Third-degree heart block is characterized by the absence of conduction between the atria to the ventricles. This is also frequently described as a complete dissociation between the atria and the ventricles. The ventricular rate is consequently driven by an escape rhythm. Portions of the conduction system have enhanced automaticity with impulse generation at rates that classically slow as the site of escape moves lower in the conduction system. Escape rhythms from the AV node below the level of block are often quite stable and marked by a QRS complex nearly identical to baseline. Escape rhythms from the lower conduction system or ventricle, or wide complex escapes, are much less stable and high risk for hemodynamic instability. Placement of temporary pacemakers should be strongly considered in patients with wide escape rhythms, hemodynamically unstable heart rates, or presenting with syncope. Often, patients with complete heart block have compensatory hypertension due to increased SVR. Do not treat the hypertension. Vasodilating the patient may cause hemodynamic instability due to fixed cardiac output from the bradycardia.

Fig. 8.6
6 Long segments of E C G record of L B B B for lead 1, 2, and 3. a V R, a V L, a V F, and V 1 to V 6 are marked.
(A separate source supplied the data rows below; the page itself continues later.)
AGORA2 Helicobacter pylori GAM246Ai: Terpenoid backbone biosynthesis
Organism: Helicobacter pylori GAM246Ai
14 reactions and 10 genes.
Reactions are grouped by the subsystem they have in other AGORA2 strains.

1. 1-deoxy-D-xylulose 5-phosphate synthase (DXPS), EC 4.1.3.37
   Glyceraldehyde 3-phosphate + H+ + Pyruvate → CO2 + 1-deoxy-D-xylulose 5-phosphate  (cytoplasm)
   Genes: 1159037.3.345.peg
   MetaNetX MNXR55306

2. 1-deoxy-D-xylulose reductoisomerase, reversible (DXPRIr), EC 1.1.1.267
   1-deoxy-D-xylulose 5-phosphate + H+ + NADPH ⇌ 2-C-methyl-D-erythritol 4-phosphate + NADP+  (cytoplasm)
   Genes: HMPREF1409_RS05140 or WP_001947096.1
   MetaNetX MNXR1818

3. 2-C-methyl-D-erythritol 4-phosphate cytidylyltransferase (MEPCT), EC 2.7.7.60
   2-C-methyl-D-erythritol 4-phosphate + CTP + H+ → 4-(cytidine 5-diphospho)-2-C-methyl-D-erythritol + Diphosphate  (cytoplasm)
   Genes: HMPREF1409_RS02655
   MetaNetX MNXR69431

4. 4-(cytidine 5-diphospho)-2-C-methyl-D-erythritol kinase (CDPMEK), EC 2.7.1.148
   4-(cytidine 5-diphospho)-2-C-methyl-D-erythritol + ATP → 2-phospho-4-(cytidine 5-diphospho)-2-C-methyl-D-erythritol + ADP + H+  (cytoplasm)
   Genes: HMPREF1409_RS10125
   MetaNetX MNXR1102

5. 2-C-methyl-D-erythritol 2,4-cyclodiphosphate synthase (MECDPS), EC 4.6.1.12
   2-phospho-4-(cytidine 5-diphospho)-2-C-methyl-D-erythritol → 2-C-methyl-D-erythritol 2,4-cyclodiphosphate + CMP  (cytoplasm)
   Genes: HMPREF1409_RS02655
   MetaNetX MNXR3474

6. 2C-methyl-D-erythritol 2,4 cyclodiphosphate dehydratase (MECDPDH2), EC 1.17.7.1
   2-C-methyl-D-erythritol 2,4-cyclodiphosphate + NADH → 1-hydroxy-2-methyl-2-(E)-butenyl 4-diphosphate + H2O + NAD+  (cytoplasm)
   Genes: HMPREF1409_RS08905
   MetaNetX MNXR55700

7. 1-hydroxy-2-methyl-2-(E)-butenyl 4-diphosphate reductase (dmpp) (DMPPS), EC 1.17.1.2
   1-hydroxy-2-methyl-2-(E)-butenyl 4-diphosphate + H+ + NADH → Dimethylallyl diphosphate + H2O + NAD+  (cytoplasm)
   Genes: WP_000403562.1 or HMPREF1409_RS05315
   MetaNetX MNXR68731

8. 4-hydroxy-3-methylbut-2-enyl diphosphate reductase (NADP), reversible (DMPPS2r), EC 1.17.1.2
   1-hydroxy-2-methyl-2-(E)-butenyl 4-diphosphate + H+ + NADPH ⇌ Dimethylallyl diphosphate + H2O + NADP+  (cytoplasm)
   Genes: WP_000403562.1 or HMPREF1409_RS05315
   MetaNetX MNXR71767

9. dimethylallyl-diphosphate:leachianone-G 2-dimethylallyltransferase (LCNGDMAT)
   Dimethylallyl diphosphate + Leachianone G ⇌ Diphosphate + Sophoraflavanone G  (cytoplasm)
   Genes: WP_025449198.1 or HMPREF1409_RS09945

10. 1-hydroxy-2-methyl-2-(E)-butenyl 4-diphosphate reductase (ipdp) (IPDPS), EC 1.17.1.2
   1-hydroxy-2-methyl-2-(E)-butenyl 4-diphosphate + H+ + NADH → H2O + Isopentenyl diphosphate + NAD+  (cytoplasm)
   Genes: HMPREF1409_RS05315 or WP_000403562.1
   MetaNetX MNXR55660

11. all-trans-Heptaprenyltransferase (HETT), EC 2.5.1.90
   all-trans-Heptaprenyl diphosphate + Isopentenyl diphosphate → all-trans-Octaprenyl diphosphate + Diphosphate  (cytoplasm)
   MetaNetX MNXR74518

12. trans-hexaprenyltranstransferase (HEXTT), EC 2.5.1.30
   all-trans-Hexaprenyl diphosphate + Isopentenyl diphosphate → all-trans-Heptaprenyl diphosphate + Diphosphate  (cytoplasm)
   MetaNetX MNXR69238

13. Hexaprenyl-pyrophosphate-synthase (IPFPHS), EC 2.5.1.83
   Farnesyl diphosphate + 3 Isopentenyl diphosphate → all-trans-Hexaprenyl diphosphate + 3 Diphosphate  (cytoplasm)
   MetaNetX MNXR57406

14. isopentenyl-diphosphateNAD(P)+ oxidoreductase (IPDPS2), EC 1.17.1.2
   1-hydroxy-2-methyl-2-(E)-butenyl 4-diphosphate + H+ + NADPH → H2O + Isopentenyl diphosphate + NADP+  (cytoplasm)
   Genes: WP_000403562.1 or HMPREF1409_RS05315
   MetaNetX MNXR57060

Third-degree/complete heart block with LBBB escape rhythm

Conduction System Abnormalities

Additional conduction abnormalities occur within the bundle branch system. The normal QRS interval ranges from 0.06–0.10 seconds; however, if a bundle branch block is present, the QRS duration is 0.12 seconds or longer. Despite the conduction delay associated with a bundle branch block, many patients remain asymptomatic. Changes in morphology related to bundle branch blocks can be best identified in various leads on the 12-lead ECG. In addition to the widened QRS interval, the QRS complex will have an abnormal shape. Furthermore, as depolarization is abnormal in a BBB, repolarization is also abnormal which results in T-wave inversion. Most commonly, this is noted in opposing deflection patterns of the QRS complex and T-waves of the same beat.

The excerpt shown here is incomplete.